4 thoughts on “Helping Children Manage Their Emotions

  1. Asawari

    Lead by example. This is also a manner in which we as adults could exhibit how to manage our emotions. Infact if you are pro-active and not in a fire-fighting situation with your child related to the above, then you can actually experiment and check. When you are angry and frustrated, you yell. That to the child is an acceptable response system. He develops it. You sit and meditate, he will be willing to try and see what happens if he does it too. Denying a child his feeling is as good or bad as asking you to forgive and forget for someone who upset you in your life. Are we willing to do that easily? The child could also be confused about what he is feeling. Talking about it may help. But not all the time. The child could look at it as a diffusing technique and after a couple times, he may not want to talk to you. The best way to deal with your upset child is to ask self, what is it that I would expect if I were upset. The answers will automatically follow.

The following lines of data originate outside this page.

Shen, B.W.; Doyle, L.; Bradley, P.; Heiter, D.F.; Lunnen, K.D.; Wilson, G.G.; Stoddard, B.L. Structure, subunit organization and behavior of the asymmetric Type IIT restriction endonuclease BbvCI (2019), Nucleic Acids Res., 47, 450-467 .
Organisms: Brevibacillus brevis
Substrates and products: double-stranded DNA + H2O the enzyme recognizes and cleaves the seven base pair sequence 5'-CCTCAGC-3', generating 3-base, 5'-overhangs; products: double-stranded DNA fragments with 3-base 5'-overhangs
Variants: D140A no detectable activity in dsDNA nicking, mutant R1 subunit/wild-type R2 subunit; D140A/E167A/K169A no detectable activity in dsDNA nicking, mutant R1 subunit/wild-type R2 subunit; D144A no detectable activity in ssDNA nicking, mutant R2 subunit/wild-type R1 subunit; D146A no detectable activity in dsDNA nicking, mutant R2 subunit/wild-type R1 subunit; D146A/E177A slight detectable activity in dsDNA nicking, mutant R2 subunit/wild-type R1 subunit; D146A/E177A/K179A no detectable activity in dsDNA nicking, mutant R2 subunit/wild-type R1 subunit; D149A no detectable activity in ssDNA nicking, mutant R1 subunit/wild-type R2 subunit; D226A no detectable activity in ssDNA nicking, mutant R2 subunit/wild-type R1 subunit; E139A no detectable activity in ssDNA nicking, mutant R1 subunit/wild-type R2 subunit; E147A no detectable activity in ssDNA nicking, mutant R1 subunit/wild-type R2 subunit; E155A no detectable activity in ssDNA nicking, low activity in dsDNA nicking, mutant R1 subunit/wild-type R2 subunit; E163A no detectable activity in ssDNA nicking, mutant R2 subunit/wild-type R1 subunit; E165A no detectable activity in ssDNA nicking, mutant R2 subunit/wild-type R1 subunit; E167A slight activity in dsDNA nicking, mutant R1 subunit/wild-type R2 subunit; E167A/K169A no detectable activity in dsDNA nicking, mutant R1 subunit/wild-type R2 subunit; E167G slight activity in dsDNA nicking, mutant R1 subunit/wild-type R2 subunit; E177A slight activity in dsDNA nicking, mutant R2 subunit/wild-type R1 subunit; E177G no detectable activity in dsDNA nicking, mutant R2 subunit/wild-type R1 subunit; E201A no detectable activity in ssDNA nicking, mutant R1 subunit/wild-type R2 subunit; E211A no detectable activity in dsDNA nicking and no detectable activity in ssDNA nicking, mutant R2 subunit/wild-type R1 subunit; E218A no detectable activity in ssDNA nicking, no activity in dsDNA nicking, mutant R1 subunit/wild-type R2 subunit; E227A no detectable activity in dsDNA nicking and no detectable activity in ssDNA nicking, mutant R2 subunit/wild-type R1 subunit; E95A no detectable activity in ssDNA and in dsDNA nicking, mutant R1 subunit/wild-type R2 subunit; K169A low activity in dsDNA nicking, mutant R1 subunit/wild-type R2 subunit; K179A no detectable activity in dsDNA nicking, mutant R2 subunit/wild-type R1 subunit; N138A no detectable activity in ssDNA nicking, mutant R1 subunit/wild-type R2 subunit
Subunits: dimer the enzyme exists in a dynamic equilibrium between dimeric, tetrameric, and perhaps larger assemblages. BbvCI is composed of two protein subunits (R1 and R2), each containing one catalytic site. Crystallization of the R2 subunit at low pH reveals an elongated dimer with the two catalytic sites located on opposite sides. Subsequent crystallization at physiological pH reveals a tetramer comprising two copies of each subunit, with a pair of deep clefts each containing two catalytic sites appropriately positioned and oriented for DNA cleavage; tetramer the enzyme exists in a dynamic equilibrium between dimeric, tetrameric, and perhaps larger assemblages. BbvCI is composed of two protein subunits (R1 and R2), each containing one catalytic site. Crystallization of the R2 subunit at low pH reveals an elongated dimer with the two catalytic sites located on opposite sides. Subsequent crystallization at physiological pH reveals a tetramer comprising two copies of each subunit, with a pair of deep clefts each containing two catalytic sites appropriately positioned and oriented for DNA cleavage
Crystal structure: crystallization of the R2 subunit at low pH reveals an elongated dimer with the two catalytic sites located on opposite sides. Subsequent crystallization at physiological pH reveals a tetramer comprising two copies of each subunit, with a pair of deep clefts each containing two catalytic sites appropriately positioned and oriented for DNA cleavage
Cloning: expression in Escherichia coli

Parente Carvalho, C.; Norouzy, A.; Ribeiro, V.; Nau, W.; Pischel, U. Cucurbiturils as supramolecular inhibitors of DNA restriction by type II endonucleases (2015), Org. Biomol. Chem., 13, 2866-2869 .
Organisms: Klebsiella pneumoniae, Streptomyces achromogenes
Substrates and products: linear DNA + H2O -> ? [Streptomyces achromogenes, Klebsiella pneumoniae]; plasmid DNA + H2O -> ? [Streptomyces achromogenes, Klebsiella pneumoniae]
Inhibitors (-): cucurbit[6]uril (cucurbiturils are supramolecular inhibitors of DNA restriction by type II endonucleases. They inhibit the enzymatically catalyzed restriction of plasmids and linear DNA) [Klebsiella pneumoniae, Streptomyces achromogenes]; cucurbit[7]uril (cucurbiturils are supramolecular inhibitors of DNA restriction by type II endonucleases. They inhibit the enzymatically catalyzed restriction of plasmids and linear DNA) [Klebsiella pneumoniae, Streptomyces achromogenes]

Callahan, S.J.; Luyten, Y.A.; Gupta, Y.K.; Wilson, G.G.; Roberts, R.J.; Morgan, R.D.; Aggarwal, A.K. Structure of type IIL restriction-modification enzyme MmeI in complex with DNA has implications for engineering new specificities (2016), PLoS Biol., 14, e1002471 .
Organisms: Methylophilus methylotrophus
Substrates and products: DNA + H2O -> ? (the enzyme is resilient to specificity changes at the first position of the recognition sequence (5'-TCCRAC-3'))
Inhibitors (-): sinefungin
pH optimum: 7.9 (assay at)
Temperature optimum: 37 °C (assay at)
Crystal structure: crystal structure of MmeI in complex with its DNA substrate (a 29-mer DNA duplex containing a single MmeI recognition site (TCCGAC)) and an S-adenosylmethionine analog sinefungin. The co-crystals are obtained in the presence of sinefungin and diffracted to 2.6 A resolution with synchrotron radiation. They belong to space group P1 with unit cell dimensions of a = 61.87 A, b = 95.29 A, c = 161.96 A, alpha = 72.84°, beta = 89.15°, and gamma = 71.61°, and contain two MmeI/DNA/sinefungin complexes in the crystallographic asymmetric unit

Enzyme: EC 3.1.21.4: type II site-specific deoxyribonuclease.
Sidorova 2011, Names used: EcoRV; restriction endonuclease EcoRV; type II restriction endonuclease
Zahran 2011, Names used: EcoRV; restriction endonuclease EcoRV; type II restriction endonuclease
Rasko 2010, Protein: gene bspRIR
Rasko 2010, Names used: BspRI; GGCC-specific restriction endonuclease; BspRI and the related putative restriction endonucleases belong to the PD-(D/E)XK nuclease superfamily; type IIP REase; type IIP restriction endonuclease
Stier 2010, Names used: MvaI; type II restriction endonuclease
Guan 2010, Names used: BtsI; Type IIS REase; type IIS restriction endonuclease
Prangishvili 1987, Names used: restriction endonuclease SuaI
Ishikawa 2005, Protein: PAB0105 (G8ZFZ3)
Ishikawa 2005, Names used: PabI
Podgorska 2012, Names used: BspI [Citrobacter freundii]; BstII [Klebsiella pneumoniae]; EcoRV [Escherichia coli]; EcoVIII [Pseudescherichia vulneris]; site-specific type II endonuclease [Escherichia coli, Klebsiella pneumoniae, Citrobacter freundii, Pseudescherichia vulneris]; type II REase [Escherichia coli, Klebsiella pneumoniae, Citrobacter freundii, Pseudescherichia vulneris]; type II restriction enzyme [Escherichia coli, Klebsiella pneumoniae, Citrobacter freundii, Pseudescherichia vulneris]
Lee 2012, Protein: I3PGS5, I3PGT0 (I3PGS5: epidemic clone I; I3PGT0: epidemic clone I) [Listeria monocytogenes]; I3PGT0 (epidemic clone I) [Listeria monocytogenes J2749]; I3PGS5 (epidemic clone I) [Listeria monocytogenes J3115]
Lee 2012, Names used: LmoJ2 [Listeria monocytogenes]; LmoJ3 [Listeria monocytogenes]; type II REase [Listeria monocytogenes]; type II restriction enzyme [Listeria monocytogenes]; type II RM system [Listeria monocytogenes]
Pollak 2014, Names used: EcoRI; EcoRV; type II ENase; type II restriction enonuclease
Cinelli 2014, Protein: pv. savastanoi [Pseudomonas savastanoi, Pseudomonas savastanoi MLLI2]
Cinelli 2014, Names used: PsasM2I [Pseudomonas savastanoi]; REase [Pseudomonas savastanoi]; type II restriction-modification system [Pseudomonas savastanoi]
Ukanis 2012, Names used: Cfr10I; type II REase; type II restriction endonuclease
Smith 2014, Names used: REase [Thermus scotoductus]; TstI [Thermus scotoductus]; type II restriction-modification protein [Thermus scotoductus]
Pingoud 2014, Names used: EcoRI [Escherichia coli]; EcoRV [Escherichia coli]; HindII [Haemophilus influenzae]; type II REase [Haemophilus influenzae, Escherichia coli]; type II restriction endonuclease [Haemophilus influenzae, Escherichia coli]
Zhao 2013, Names used: EcoRV [Escherichia coli]; PstI [Providencia stuartii]; SpeI [Sphaerotilus natans]; SphI [Streptomyces phaeochromogenes]; type II REase [Escherichia coli, Streptomyces phaeochromogenes, Providencia stuartii, Xanthomonas vasicola, Sphaerotilus natans]; type II restriction endonuclease [Escherichia coli, Streptomyces phaeochromogenes, Providencia stuartii, Xanthomonas vasicola, Sphaerotilus natans]; XhoI [Xanthomonas vasicola]
Zhang 2015, Protein: bsmBIR (Q69B20)
Zhang 2015, Names used: BsmBI
Xu 2017, Protein: bsmBIR (Q69B20)
Olszewska 2015, Protein: apaLIR (O52703) [Acetobacter pasteurianus]; eI (Q4GZN8) [Acidithiobacillus ferrooxidans]; bamHIR (P23940) [Bacillus amyloliquefaciens]; bglIIR (Q45488) [Bacillus subtilis]; E3VX87 [Dolichospermum flos-aquae, Dolichospermum flos-aquae CCAP 1403/13F]; ecoRIR (P00642) [Escherichia coli]; Q6SA27 [Fuscovulum blasticum]; O85489 [Gordonia rubripertincta]; hindIIIR (P43870) [Haemophilus influenzae, Haemophilus influenzae ATCC 51907]; kpnIR (P25237) [Klebsiella pneumoniae]; pvuIIR (P23657) [Proteus hauseri]; pstIR (P00640) [Providencia stuartii]; O93646 [Pyrococcus sp. GI-H]; scaIR (O52691) [Streptomyces caespitosus]
Olszewska 2015, Names used: AfeI [Acidithiobacillus ferrooxidans]; AflII [Dolichospermum flos-aquae]; aflIIR [Dolichospermum flos-aquae]; ApaLI [Acetobacter pasteurianus]; apaLIR [Acetobacter pasteurianus]; BamHI [Bacillus amyloliquefaciens]; bamHIR [Bacillus amyloliquefaciens]; BglII [Bacillus subtilis]; bglIIR [Bacillus subtilis]; EcoRI [Escherichia coli]; ecoRIR [Escherichia coli]; HindIII [Haemophilus influenzae]; hindIIIR [Haemophilus influenzae]; KpnI [Klebsiella pneumoniae]; KpnIR [Klebsiella pneumoniae]; NcoI [Gordonia rubripertincta]; ncoIR [Gordonia rubripertincta]; PspGI [Pyrococcus sp. GI-H]; PstI [Providencia stuartii]; pstIR [Providencia stuartii]; PvuII [Proteus hauseri]; RsaI [Fuscovulum blasticum]; ScaI [Streptomyces caespitosus]
Skowron 2016, Names used: MmoSTI
Tamulaitis 2015, Protein: bsaWIR (Q6UQ65)
Tamulaitis 2015, Names used: BsaWI; type IIF restriction endonuclease
Sasnauskas 2017, Protein: A0A291ATB4
Sasnauskas 2017, Names used: UbaLAI
Shen 2019, Protein: bbvCIR-1 (Q5D6Y5) (AND Q5D6Y4 Q5D6Y5: endonuclease subunit R1, Q5D6Y4: endonuclease subunit R2)
Shen 2019, Names used: type IIT restriction endonuclease BbvCI
Parente Carvalho 2015, Protein: kpnIR (P25237) [Klebsiella pneumoniae]; sacIR (O31074) [Streptomyces achromogenes]
Parente Carvalho 2015, Names used: KpnIR [Klebsiella pneumoniae]; SacIR [Streptomyces achromogenes]
Callahan 2016, Protein: mmeIRM (B2MU09)
Unfolding the Role of Calreticulin in Myeloproliferative Neoplasm Pathogenesis
Unfolding the Role of Calreticulin in Myeloproliferative Neoplasm Pathogenesis. Tiffany R. Merlinsky, et al. Clin Cancer Res. ;25(10):2956-2962. PMC6522317, F2

Abnormally glycosylated MPL and mutant CALR C-domain could be used as a neoantigen targeted by T-cell Receptor Therapy (TCR). Due to aberrant CALR functions, CALR-mutated cells have been shown to be sensitive to BFA: Brefeldin A or other glycosylation inhibitors. Similarly, inhibitors targeting the JAK/STAT signaling (JAKi: JAK1/2 inhibitors, Erki: ERK inhibitors, MAPKi: MAPK inhibitors) pathway have been shown to efficiently target CALR-mutated cells. CALR instability could also be used to define specific and innovative therapeutic strategies for MPN patients harboring CALR mutations.

Automatic matches of the figure's words to Homo sapiens gene names (unchecked): CALR, JAK2, MPL, FLI1
Automatic matches of the figure's words to Mus musculus gene names (unchecked): Calr, Jak2, Mpl, Fli1, Apk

    Listening, a very important point raised here. Most of us do not understand the meaning of Listening anymore. We just hear. And we think that is okay. Children are very sensitive and sense the vibes of your subtle presence and absence. True creative solutions will emerge only when we listen. We are able to innovate and think creatively to resolve mutual issues, and manage anger when we are a hundred percent where we physically are.

  2. Ignatius Fernandez

    Good points, well-crafted. The article will help us think twice before we react to children acting difficult. I like, in particular, your emphasis on loving the child through the difficult experience.
    I have written at length on these issues in my recently published book The Child is Father of the Man, Tips and Techniques for Wise Parenting.
    God bless.
    Ignatius Fernandez.

  3. Shweta Chooramani

    I have learnt to calm down my emotions when angry because i had seen my 21 months old doing same thing when she was angry. Also, not to ‘let her be’. To draw attention she had taken up to screaming.